Dice el villancico que los peces en el río beben y beben y vuelven a beber…, y nos muestra con la sencilla teología popular, que sólo así, yendo una y otra vez a zambullirse en ese río de la Palabra, es como puede subsistir el pez humano en una fe creciente y que madura…, que ES VIDA.
El silencio profundo de la nueva creación, que se da en aquella media noche de Belén, lo traduce San Pablo (y lo dibuja San Jerónimo) con una expresión muy significativa: el Niño recién nacido, que ni siquiera balbucea aún, está sin embargo enseñándonos desde su solo haber venido a Belén.

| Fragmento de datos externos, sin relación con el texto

Genes (905): A4GALT, AACS, ABCA3, ABCA7, ABCC1, ABCF3, ABLIM2, ABTB2, ACSM6, ACTB, ACTG1, ACTL7B, ACTR2, ADAM17, ADGRE2, ADI1, ADORA2B, ADRA1B, ADRM1, AEBP2, AGAP1, AHNAK, AK2, AK3, AKIRIN1, ALAS1, ALDH16A1, ALDH3B2, ALDOA, ALG13, ALKAL2, AMD1, AMDHD2, AMER1, AMMECR1, AMN1, ANAPC7, ANK2, ANKRD10, ANKRD13D, ANKS1B, ANP32B, ANP32E, AP2A2, AP3B2, AP3M1, APH1A, APOE, ARHGDIA, ARHGDIB, ARID5A, ARL14EPL, ARL8A, ARPC3, ASIP, ATF3, ATF4, ATF7IP, ATG16L1, ATP4B, ATP5F1B, ATP5MC2, ATP5PB, AURKAIP1, AXIN2, B2M, BAIAP2L1, BANF1, BCL2L11, BET1, BMI1, BMP4, BNIP2, BRD2, BRF1, BRK1, BRMS1L, BRWD3, BTBD3, BZW1, C12orf57, C15orf40, C19orf33, C1QBP, C1orf185, C20orf203, C8orf76, CA1, CAB39, CABLES1, CACNA1C, CALHM6, CALM1, CALM2, CALM3, CALR, CAMK1, CASK, CC2D2B, CCDC125, CCDC196, CCDC62, CCDC83, CCND2, CCND3, CCNG2, CCSER1, CCT5, CCT7, CD28, CD99, CDA, CDC42, CDC7, CDCA8, CDCP1, CDH20, CDH23, CDKN2B, CDON, CDV3, CENPB, CENPU, CERS2, CFAP126, CFAP299, CFAP99, CFL1, CHD5, CHM, CHST12, CHST2, CIAPIN1, CITED2, CLCC1, CLCN3, CLEC1A, CLINT1, CLN5, CLVS1, CMKLR2, CNIH2, CNOT10, CNTNAP4, COL9A2, COMMD4, COQ10A, COTL1, COX4I1, COX4I2, COX7A1, COX7B2, COX7C, CPT1C, CRACR2B, CRADD, CRIP1, CRISPLD2, CRTAM, CRTC1, CSAD, CSF1R, CSF2, CSMD1, CSNK1A1L, CSTF2, CTSB, CTSC, CXCR4, CYBRD1, CYCS, CYP20A1, DAP, DAPK3, DAZAP2, DCAF10, DCSTAMP, DDAH2, DDI2, DDX3X, DDX6, DEK, DENND4C, DGKI, DHCR24, DHODH, DLGAP5, DMWD, DNAAF6, DNAJB14, DNAJC28, DOCK9, DRC8, DSE, DSTYK, DVL3, ECI1, EDC4, EEF1A1, EEF2, EEF2KMT, EFCAB10, EFCAB8, EFHC2, EFNA5, EFNB1, EFNB2, EGR1, EID1, EIF1, EIF2S2, EIF2S3B, EIF3J, EIF3L, EIF4G1, EIF5AL1, ELF2, ELL, ELOB, ELOVL4, EME1, ENOPH1, ENSA, EOMES, EPB41, EPHA5, EPN1, ERF, ERH, ERICH2, ERP27, EVL, EZH2, FABP12, FABP6, FAIM, FAM131A, FAM174B, FAM181B, FAM186B, FAM32A, FAM3C, FAM78B, FAM86B1, FANCL, FARP2, FCGR1A, FCRL3, FDFT1, FDX2, FEM1C, FER, FERMT1, FERMT3, FGD2, FGF18, FHIP2B, FIBP, FKBP11, FLNA, FLOT2, FLVCR2, FMN1, FMN2, FMO5, FMR1NB, FOSB, FOXE3, FREM1, FRMD5, FSCB, FTH1, FTL, GADD45A, GAPDH, GAREM1, GAREM2, GARRE1, GART, GATA2, GBA3, GBP2, GBP4, GBX2, GCAT, GCDH, GDAP2, GDI2, GHR, GHSR, GJD3, GLG1, GLO1, GLT8D1, GLT8D2, GLUD2, GLUL, GMPS, GNAS, GNAZ, GNB4, GNMT, GOLGA3, GORASP2, GPBAR1, GPN3, GPR84, GPS2, GPX1, GRAMD2A, GRB14, GRM8, GSDMC, GXYLT2, GYPC, H1-0, H2AX, H3-3B, H3-5, HAPSTR1, HAS3, HBA1, HBA2, HBB, HBE1, HBG1, HBG2, HBP1, HCN2, HDC, HEATR9, HEXIM1, HINT1, HIPK3, HK3, HLA-A, HLA-B, HLA-C, HLA-E, HMGA1, HMGB1, HMGB2, HMGN1, HMGN2, HNF4G, HNRNPA0, HNRNPA1, HNRNPA2B1, HNRNPA3, HNRNPAB, HNRNPD, HNRNPF, HNRNPU, HS6ST1, HSP90AA1, HSP90AB1, HSPA1B, HSPA4L, HSPA5, HSPB1, HSPB8, HSPB9, HTATSF1, HYOU1, IFFO1, IFITM2, IGF2BP1, IGFBP5, IL21R, IL31RA, IL33, IL9R, ILF3, IMPDH2, ING1, IQGAP2, IRAK1, IRF2BP2, ISY1-RAB43, ITGA4, ITGB1BP2, IVNS1ABP, JPT1, JUND, KCNAB2, KCNJ1, KCNV1, KCTD12, KCTD6, KDM4C, KDM5B, KEAP1, KHDC1, KHDRBS3, KIF5B, KIZ, KLF17, KLF2, KLHL4, KLHL8, KRABD4, KYAT3, L3MBTL4, LAPTM4B, LCORL, LDB1, LDHB, LDHC, LGALS8, LGSN, LIAT1, LIMD2, LIN7B, LMAN1L, LMNA, LMNB1, LRIG3, LRMDA, LRRC14B, LRRC25, LRRC72, LRRC74A, LRRFIP2, LY6E, LYL1, LYPLA2, LYRM2, M6PR, MACROH2A1, MAD1L1, MAGEB18, MAGEE1, MAML1, MAN2B1, MANSC4, MAP3K13, MAPKAPK2, MAT2A, MATN2, MAZ, MCM4, MCOLN2, MDH1, MEPCE, MEPE, MFNG, MGAT1, MGAT2, MGAT5, MGMT, MGST2, MIA, MICU2, MIDEAS, MIIP, MISP3, MLH1, MLLT10, MOCS1, MORF4L1, MORF4L2, MOV10, MPIG6B, MRFAP1, MRPL24, MRPS12, MS4A3, MSH6, MSN, MSRB2, MSTN, MTAP, MTHFD2, MTSS1, MTUS2, MYADM, MYC, MYL12A, MYL4, MYLK2, MYOC, NACA2, NADK, NANOGP8, NANOS1, NAP1L2, NAT9, NCF1, NDP, NDRG1, NDUFA13, NDUFB9, NDUFV2, NEDD4L, NEGR1, NEU1, NFE2, NHSL3, NIBAN2, NOB1, NOLC1, NOP10, NR2E1, NRAS, NRN1, NT5M, NTRK1, NUDCD3, NUDT4, NUP210L, NUP35, OAZ1, OAZ2, OLFM3, OLFML2A, OOEP, OPHN1, OPN1MW3, OPRK1, OR2S2, OR9A4, OXR1, P2RX1, PABPC1, PABPC1L, PABPC3, PACSIN3, PANK3, PANX1, PARK7, PARP1, PAX1, PCBP1, PCDH11X, PCDH11Y, PCDHGC5, PCNP, PCOLCE2, PDC, PDCD2L, PDE4A, PDIA4, PDIA6, PDP1, PFN1, PGAM1, PHB1, PHLDB1, PHOX2A, PI16, PIEZO1, PIM1, PJVK, PKIG, PKM, PLEK, PLEKHA7, PLEKHB2, PNKD, PNN, PNP, PNRC2, PODXL, POLB, POLE3, POLR2A, POU5F2, PPFIBP2, PPIA, PPIF, PPM1H, PPP1R12B, PPP1R15A, PPP2R2C, PPT1, PRAM1, PRDM10, PRDM14, PRDX1, PRDX6, PRG2, PRNP, PROKR2, PRR13, PRRT2, PRSS57, PSMB2, PTAFR, PTBP2, PTGDR, PTGIS, PTK2, PTMA, PTN, PTP4A2, PTPRG, PTRH2, PTTG1IP, PYGM, QTRT1, RAB24, RAB30, RAB39A, RAB5IF, RAB8A, RABL2A, RAC1, RACK1, RAD23A, RAI1, RAN, RAP1GAP2, RASA4, RASGRP2, RASL10B, RBM3, RBM4, RBM44, RBP2, RBPMS, RBPMS2, RCC2, RETSAT, RFWD3, RGS17, RGS21, RHBDL3, RHOG, RIMS2, RIPOR2, RLBP1, RLF, RLIM, RNF112, RNF169, RNF24, RNF26, ROBO2, RPL11, RPL14, RPL15, RPL19, RPL21, RPL29, RPL30, RPL36AL, RPL6, RPLP1, RPS15A, RPS16, RPS17, RPS23, RPS24, RPS4X, RPS6, RPS9, RPSA2, RRAGC, RRM2, RRP36, RSL24D1, RUNX1, SAFB, SAFB2, SAMD14, SAMM50, SAR1A, SAT1, SAXO1, SCRIB, SDC3, SEC23B, SEC63, SELENOF, SEMA6D, SENP7, SEPTIN7, SERBP1, SERP1, SET, SEZ6, SFPQ, SFXN4, SH2B3, SH2D5, SH3BGRL3, SH3BP1, SHISA9, SHMT2, SIGLEC9, SLAMF8, SLC13A2, SLC16A2, SLC18A2, SLC1A5, SLC22A31, SLC25A19, SLC25A37, SLC25A6, SLC27A6, SLC35A2, SLC35B1, SLC38A2, SLC38A4, SLC38A7, SLC3A2, SLC45A3, SLC5A1, SLC66A1, SLC75A1, SLC7A14, SLC7A3, SLC7A5, SLITRK6, SLX1B, SMCO1, SMG5, SMIM23, SMIM29, SMOC1, SMPDL3A, SNAPC3, SNAPC5, SNAPIN, SNRPC, SNRPN, SNU13, SNX14, SOD1, SPATA31F3, SPATA4, SPDEF, SPEN, SPIN4, SPINT2, SPMIP1, SPTY2D1, SQLE, SQSTM1, SRP14, SRP72, SRP9, SRPRA, SRRM2, SRSF1, SRSF10, SRSF2, SRSF3, SRSF6, SSBP2, SSR1, SSTR3, ST6GAL1, ST6GAL2, STAB1, STAG1, STAT5A, STEAP1B, STK11, STMN1, STOM, STPG4, STX11, STX1A, STX3, STXBP6, SUGT1, SULF1, SUMO1, SURF2, SV2C, SYNC, SYNJ2, SZRD1, TACC1, TACR2, TACSTD2, TAF9B, TAGLN2, TAL1, TAOK3, TARDBP, TBCA, TBKBP1, TBPL1, TCN1, TEDC1, TEKTL1, TENM3, TEX14, TEX36, TFAP2E, TFRC, TGFB1, THBS1, THSD4, TIAM1, TIMP3, TINCR, TLE4, TLR4, TMBIM6, TMC3, TMED3, TMEM101, TMEM116, TMEM200B, TMEM235, TMEM39B, TMEM69, TMEM9, TMPO, TMSB4X, TNS2, TOP6BL, TP53BP2, TPI1, TPM2, TPT1, TRA2B, TRAPPC10, TRIM33, TRIM49B, TRIM8, TRPT1, TSC22D1, TSPAN9, TTLL3, TUBA1A, TUBA1B, TUBA1C, TUBA4B, TUBB, TUBB4B, TUT7, TXN2, TXNDC5, TXNRD1, UBAC1, UBASH3B, UBB, UBC, UBE2E3, UBE2G2, UBE2L6, UBE2V1, UCHL1, UCN2, UCP2, ULBP1, UNC13D, UQCR10, UQCRFS1, UQCRHL, UROD, USP17L24, USP21, USP22, USP6NL, VAPA, VASP, VAV1, VAV3, VHLL, VN1R5, VSIG2, WDR1, WDTC1, XAGE5, YARS2, YBX1, YTHDC1, YTHDF2, YWHAE, YWHAQ, YWHAZ, YY1, ZAP70, ZBTB10, ZC3H10, ZCCHC3, ZFAND5, ZFHX3, ZFP36L1, ZFP42, ZFYVE28, ZMAT4, ZNF207, ZNF273, ZNF286A, ZNF354C, ZNF44, ZNF485, ZNF486, ZNF564, ZNF565, ZNF578, ZNF608, ZNF616, ZNF621, ZNF624, ZNF787, ZP4, ZWINT, ZYG11B
Column: 41375_2025_2719_MOESM2_ESM.xlsx-Table_S13-Unnamed_14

La expresión latina: “erudiens nos” tiene una fuerza inmensa, porque lo que nos enseña Jesús, el recién nacido, no es ya una piadosa lección…, sino la lección magistral de quien es erudito, perfecto conocedor de una enciclopedia sin fin, que nos tendrá que ir alimentando toda la vida…: tendrá que ir haciéndonos VIVIR…, pasar de la “media noche” caótica del silencio sin Dios, a este día refulgente que nos abra a la luz del Sol…, por la OMNIPOTENTE PALABRA DE DIOS, QUE DESCIENDE DESDE EL SOLIO REAL DE LOS CIELOS, A NUESTRA TIERRA NECESITADA URGENTEMENTE DE ESA PALABRA QUE NOS SALVA.


En este día final del año, no sería de poca importancia dejar un tiempo a ese silencio que hace poder escuchar a Dios, que tantas cosas tiene que decirnos aún desde su PALABRA…, su Palabra hecha hombre.